Assignment — All lines from the one containing "Step 3 of 3: homoserine dehydrogenase (EC 1.1.1.3). Genes: hom" to the end of the entries below should be output exactly as they appear. No other lines should be output.

Dataset entries
++++++++++
Organism: Paenibacillus faecis. Proteins placed by automatic annotation (unreviewed entries).

Sub-pathway: L-homoserine from L-aspartate
Step 1 of 3: aspartate kinase (EC 2.7.2.4). Genes: FRY98_11025 (A0A5D0CWB0), dapG (FRY98_01010, A0A5D0CX21)
  L-aspartate + ATP = 4-phospho-L-aspartate + ADP [RHEA:23776]
Step 2 of 3: aspartate-semialdehyde dehydrogenase (EC 1.2.1.11). Genes: asd (FRY98_01015, A0A5D0CWG5)
  L-aspartate 4-semialdehyde + phosphate + NADP(+) = 4-phospho-L-aspartate + NADPH + H(+) [RHEA:24284]
Step 3 of 3: homoserine dehydrogenase (EC 1.1.1.3). Genes: FRY98_25175 (A0A5D0CMD1)
  L-homoserine + NADP(+) = L-aspartate 4-semialdehyde + NADPH + H(+) [RHEA:15761]

Sub-pathway: L-methionine from L-homocysteine (MetE route)
Step 1 of 1: 5-methyltetrahydropteroyltriglutamate--homocysteine S-methyltransferase (EC 2.1.1.14). Genes: metE (FRY98_00640, A0A5D0CWT2)
  5-methyltetrahydropteroyltri-L-glutamate + L-homocysteine = tetrahydropteroyltri-L-glutamate + L-methionine [RHEA:21196]

Sub-pathway: L-methionine from L-homocysteine (MetH route)
Step 1 of 1: methionine synthase (EC 2.1.1.13). Genes: metH (FRY98_13165, A0A5D0CXC8)
  (6S)-5-methyl-5,6,7,8-tetrahydrofolate + L-homocysteine = (6S)-5,6,7,8-tetrahydrofolate + L-methionine [RHEA:11172]

Sub-pathway: O-acetyl-L-homoserine from L-homoserine
Step 1 of 1: homoserine O-acetyltransferase (EC 2.3.1.31). Genes: metA (FRY98_05030, A0A5D0CZ99)
  L-homoserine + acetyl-CoA = O-acetyl-L-homoserine + CoA [RHEA:13701]

Pathway: L-methionine biosynthesis via de novo pathway (amino-acid biosynthesis) in Paenibacillus faecis.
L-methionine biosynthesis via de novo pathway in Stenomitos frigidus ULC18

Class: Amino-acid biosynthesis. Proteins placed by automatic annotation (unreviewed entries).

Sub-pathway: L-homoserine from L-aspartate
Step 1 of 3: aspartate kinase (EC 2.7.2.4). Genes: C7B82_29955 (A0A2T1DTD6)
  L-aspartate + ATP = 4-phospho-L-aspartate + ADP [RHEA:23776]
Step 2 of 3: aspartate-semialdehyde dehydrogenase (EC 1.2.1.11). Genes: asd (C7B82_18430, A0A2T1E2P1)
  L-aspartate 4-semialdehyde + phosphate + NADP(+) = 4-phospho-L-aspartate + NADPH + H(+) [RHEA:24284]
Step 3 of 3: homoserine dehydrogenase (EC 1.1.1.3). Genes: C7B82_17710 (A0A2T1E2M9)
  L-homoserine + NADP(+) = L-aspartate 4-semialdehyde + NADPH + H(+) [RHEA:15761]

Sub-pathway: L-methionine from L-homocysteine (MetH route)
Step 1 of 1: methionine synthase (EC 2.1.1.13). Genes: metH (C7B82_10685, A0A2T1EAD9)
  (6S)-5-methyl-5,6,7,8-tetrahydrofolate + L-homocysteine = (6S)-5,6,7,8-tetrahydrofolate + L-methionine [RHEA:11172]
L-methionine biosynthesis via de novo pathway in Methanobrevibacter filiformis

Class: Amino-acid biosynthesis. Proteins placed by automatic annotation (unreviewed entries).

Sub-pathway: L-homoserine from L-aspartate
Step 1 of 3: aspartate kinase (EC 2.7.2.4). Genes: ask (MBFIL_01660, A0A166F9J3)
  L-aspartate + ATP = 4-phospho-L-aspartate + ADP [RHEA:23776]
Step 2 of 3: aspartate-semialdehyde dehydrogenase (EC 1.2.1.11). Genes: asd (MBFIL_01630, A0A166CXA8)
  L-aspartate 4-semialdehyde + phosphate + NADP(+) = 4-phospho-L-aspartate + NADPH + H(+) [RHEA:24284]

Sub-pathway: O-acetyl-L-homoserine from L-homoserine
Step 1 of 1: homoserine O-acetyltransferase (EC 2.3.1.31). Genes: metX (MBFIL_00710, A0A166FEC0)
  L-homoserine + acetyl-CoA = O-acetyl-L-homoserine + CoA [RHEA:13701]

Not placed at a step:
Other members. Genes: hom_1 (MBFIL_00620, A0A166CYC0), hom_2 (MBFIL_05820, A0A166DR79)
L-methionine biosynthesis via de novo pathway in Microbacterium radiodurans

Class: Amino-acid biosynthesis. Proteins placed by automatic annotation (unreviewed entries).

Sub-pathway: L-homoserine from L-aspartate
Step 1 of 3: aspartate kinase (EC 2.7.2.4). Genes: F6B42_12310 (A0A5J5IPD7)
  L-aspartate + ATP = 4-phospho-L-aspartate + ADP [RHEA:23776]
Step 2 of 3: aspartate-semialdehyde dehydrogenase (EC 1.2.1.11). Genes: asd (F6B42_12325, A0A5J5ITA8)
  L-aspartate 4-semialdehyde + phosphate + NADP(+) = 4-phospho-L-aspartate + NADPH + H(+) [RHEA:24284]
Step 3 of 3: homoserine dehydrogenase (EC 1.1.1.3). Genes: F6B42_05615 (A0A5J5IW36)
  L-homoserine + NAD(+) = L-aspartate 4-semialdehyde + NADH + H(+) [RHEA:15757]
  L-homoserine + NADP(+) = L-aspartate 4-semialdehyde + NADPH + H(+) [RHEA:15761]

Sub-pathway: O-acetyl-L-homoserine from L-homoserine
Step 1 of 1: homoserine O-acetyltransferase (EC 2.3.1.31). Genes: metXA (F6B42_11610, A0A5J5IT05)
  L-homoserine + acetyl-CoA = O-acetyl-L-homoserine + CoA [RHEA:13701]
L-methionine biosynthesis via de novo pathway in Grimontia celer

Class: Amino-acid biosynthesis. Proteins placed by automatic annotation (unreviewed entries).

Sub-pathway: L-homoserine from L-aspartate
Step 1 of 3: aspartate kinase (EC 2.7.2.4). Genes: lysC (GCE9029_03758, A0A128FA55)
  L-aspartate + ATP = 4-phospho-L-aspartate + ADP [RHEA:23776]
Step 1 of 3: aspartate kinase (EC 2.7.2.4); homoserine dehydrogenase (EC 1.1.1.3). Genes: metL (GCE9029_04461, A0A128FCK5), thrA (GCE9029_04568, A0A128FD24)
  L-aspartate + ATP = 4-phospho-L-aspartate + ADP [RHEA:23776]
  L-homoserine + NAD(+) = L-aspartate 4-semialdehyde + NADH + H(+) [RHEA:15757]
  L-homoserine + NADP(+) = L-aspartate 4-semialdehyde + NADPH + H(+) [RHEA:15761]
Step 2 of 3: aspartate-semialdehyde dehydrogenase (EC 1.2.1.11). Genes: asd1 (GCE9029_00408, A0A128EUU4), asd2 (GCE9029_01923, A0A128F1B5)
  L-aspartate 4-semialdehyde + phosphate + NADP(+) = 4-phospho-L-aspartate + NADPH + H(+) [RHEA:24284]

Sub-pathway: L-methionine from L-homocysteine (MetE route)
Step 1 of 1: 5-methyltetrahydropteroyltriglutamate--homocysteine S-methyltransferase (EC 2.1.1.14). Genes: metE (GCE9029_01396, A0A128EYR3)
  5-methyltetrahydropteroyltri-L-glutamate + L-homocysteine = tetrahydropteroyltri-L-glutamate + L-methionine [RHEA:21196]

Sub-pathway: L-methionine from L-homocysteine (MetH route)
Step 1 of 1: methionine synthase (EC 2.1.1.13). Genes: metH (GCE9029_03757, A0A128FAM3)
  (6S)-5-methyl-5,6,7,8-tetrahydrofolate + L-homocysteine = (6S)-5,6,7,8-tetrahydrofolate + L-methionine [RHEA:11172]

Sub-pathway: O-succinyl-L-homoserine from L-homoserine
Step 1 of 1: homoserine O-succinyltransferase (EC 2.3.1.46). Genes: metA (GCE9029_03755, A0A128FA49)
  L-homoserine + succinyl-CoA = O-succinyl-L-homoserine + CoA [RHEA:22008]
L-methionine biosynthesis via de novo pathway in Geodermatophilus obscurus

Class: Amino-acid biosynthesis. Proteins placed by automatic annotation (unreviewed entries).

Sub-pathway: L-homoserine from L-aspartate
Step 1 of 3: aspartate kinase (EC 2.7.2.4). Genes: SAMN05660359_01494 (A0A1I5EJH9)
  L-aspartate + ATP = 4-phospho-L-aspartate + ADP [RHEA:23776]
Step 2 of 3: aspartate-semialdehyde dehydrogenase (EC 1.2.1.11). Genes: asd (SAMN05660359_01495, A0A1I5EJ66)
  L-aspartate 4-semialdehyde + phosphate + NADP(+) = 4-phospho-L-aspartate + NADPH + H(+) [RHEA:24284]
Step 3 of 3: homoserine dehydrogenase (EC 1.1.1.3). Genes: SAMN05660359_03075 (A0A1I5GS17)
  L-homoserine + NAD(+) = L-aspartate 4-semialdehyde + NADH + H(+) [RHEA:15757]
  L-homoserine + NADP(+) = L-aspartate 4-semialdehyde + NADPH + H(+) [RHEA:15761]

Sub-pathway: L-methionine from L-homocysteine (MetH route)
Step 1 of 1: methionine synthase (EC 2.1.1.13). Genes: SAMN05660359_00479 (A0A1I5CR70)
  (6S)-5-methyl-5,6,7,8-tetrahydrofolate + L-homocysteine = (6S)-5,6,7,8-tetrahydrofolate + L-methionine [RHEA:11172]

Sub-pathway: O-acetyl-L-homoserine from L-homoserine
Step 1 of 1: homoserine O-acetyltransferase (EC 2.3.1.31). Genes: metXA (SAMN05660359_02763, A0A1I5GCY6)
  L-homoserine + acetyl-CoA = O-acetyl-L-homoserine + CoA [RHEA:13701]
L-methionine biosynthesis via de novo pathway in Gigaspora rosea

Class: Amino-acid biosynthesis. Proteins placed by automatic annotation (unreviewed entries).

Sub-pathway: L-homoserine from L-aspartate
Step 2 of 3: aspartate-semialdehyde dehydrogenase (EC 1.2.1.11). Genes: C2G38_1978866 (A0A397ULP6)
  L-aspartate 4-semialdehyde + phosphate + NADP(+) = 4-phospho-L-aspartate + NADPH + H(+) [RHEA:24284]
Step 3 of 3: homoserine dehydrogenase (EC 1.1.1.3). Genes: C2G38_1975131 (A0A397V1Y4)
  L-homoserine + NADP(+) = L-aspartate 4-semialdehyde + NADPH + H(+) [RHEA:15761]

Sub-pathway: L-methionine from L-homocysteine (MetH route)
Step 1 of 1: methionine synthase (EC 2.1.1.13). Genes: C2G38_2148329 (A0A397U6P8)
  (6S)-5-methyl-5,6,7,8-tetrahydrofolate + L-homocysteine = (6S)-5,6,7,8-tetrahydrofolate + L-methionine [RHEA:11172]

Not placed at a step:
Other members. Genes: C2G38_2217124 (A0A397U9Q6)
L-methionine biosynthesis via de novo pathway in Plantibacter flavus

Class: Amino-acid biosynthesis. Proteins placed by automatic annotation (unreviewed entries).

Sub-pathway: L-homoserine from L-aspartate
Step 1 of 3: aspartate kinase (EC 2.7.2.4). Genes: EDD42_2771 (A0A3N2C586)
  L-aspartate + ATP = 4-phospho-L-aspartate + ADP [RHEA:23776]
Step 2 of 3: aspartate-semialdehyde dehydrogenase (EC 1.2.1.11). Genes: asd (EDD42_2770, A0A3N2C5A2)
  L-aspartate 4-semialdehyde + phosphate + NADP(+) = 4-phospho-L-aspartate + NADPH + H(+) [RHEA:24284]
Step 3 of 3: homoserine dehydrogenase (EC 1.1.1.3). Genes: EDD42_2412 (A0A1S7BAE3)
  L-homoserine + NAD(+) = L-aspartate 4-semialdehyde + NADH + H(+) [RHEA:15757]
  L-homoserine + NADP(+) = L-aspartate 4-semialdehyde + NADPH + H(+) [RHEA:15761]

Sub-pathway: O-acetyl-L-homoserine from L-homoserine
Step 1 of 1: homoserine O-acetyltransferase (EC 2.3.1.31). Genes: metXA (EDD42_2446, A0A3N2C4B0)
  L-homoserine + acetyl-CoA = O-acetyl-L-homoserine + CoA [RHEA:13701]

Not placed at a step:
Other members. Genes: EDD42_2240 (A0A3N2C3R8)
L-methionine biosynthesis via de novo pathway in Candidatus Chryseopegocella kryptomonas

Class: Amino-acid biosynthesis. Proteins placed by automatic annotation (unreviewed entries).

Sub-pathway: L-methionine from L-homocysteine (MetE route)
Step 1 of 1: 5-methyltetrahydropteroyltriglutamate--homocysteine S-methyltransferase (EC 2.1.1.14). Genes: metE (JGI23_01389, A0A0P1NV48)
  5-methyltetrahydropteroyltri-L-glutamate + L-homocysteine = tetrahydropteroyltri-L-glutamate + L-methionine [RHEA:21196]
L-methionine biosynthesis via de novo pathway in Actinomyces massiliensis F0489

Class: Amino-acid biosynthesis. Proteins placed by automatic annotation (unreviewed entries).

Sub-pathway: L-homoserine from L-aspartate
Step 1 of 3: aspartate kinase (EC 2.7.2.4). Genes: lysC (HMPREF1318_2548, J0N2B4)
  L-aspartate + ATP = 4-phospho-L-aspartate + ADP [RHEA:23776]
Step 2 of 3: aspartate-semialdehyde dehydrogenase (EC 1.2.1.11). Genes: asd (HMPREF1318_2549, J1GZD2)
  L-aspartate 4-semialdehyde + phosphate + NADP(+) = 4-phospho-L-aspartate + NADPH + H(+) [RHEA:24284]
Step 3 of 3: homoserine dehydrogenase (EC 1.1.1.3). Genes: hom (HMPREF1318_1249, J1GS13)
  L-homoserine + NAD(+) = L-aspartate 4-semialdehyde + NADH + H(+) [RHEA:15757]
  L-homoserine + NADP(+) = L-aspartate 4-semialdehyde + NADPH + H(+) [RHEA:15761]

Sub-pathway: O-acetyl-L-homoserine from L-homoserine
Step 1 of 1: homoserine O-acetyltransferase (EC 2.3.1.31). Genes: metX (HMPREF1318_2166, J0NSC6)
  L-homoserine + acetyl-CoA = O-acetyl-L-homoserine + CoA [RHEA:13701]

Not placed at a step:
Other members. Genes: HMPREF1318_3042 (J1HK85)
++++++++++
Task output —
Step 3 of 3: homoserine dehydrogenase (EC 1.1.1.3). Genes: hom (HMPREF1318_1249, J1GS13)
  L-homoserine + NAD(+) = L-aspartate 4-semialdehyde + NADH + H(+) [RHEA:15757]
  L-homoserine + NADP(+) = L-aspartate 4-semialdehyde + NADPH + H(+) [RHEA:15761]

Sub-pathway: O-acetyl-L-homoserine from L-homoserine
Step 1 of 1: homoserine O-acetyltransferase (EC 2.3.1.31). Genes: metX (HMPREF1318_2166, J0NSC6)
  L-homoserine + acetyl-CoA = O-acetyl-L-homoserine + CoA [RHEA:13701]

Not placed at a step:
Other members. Genes: HMPREF1318_3042 (J1HK85)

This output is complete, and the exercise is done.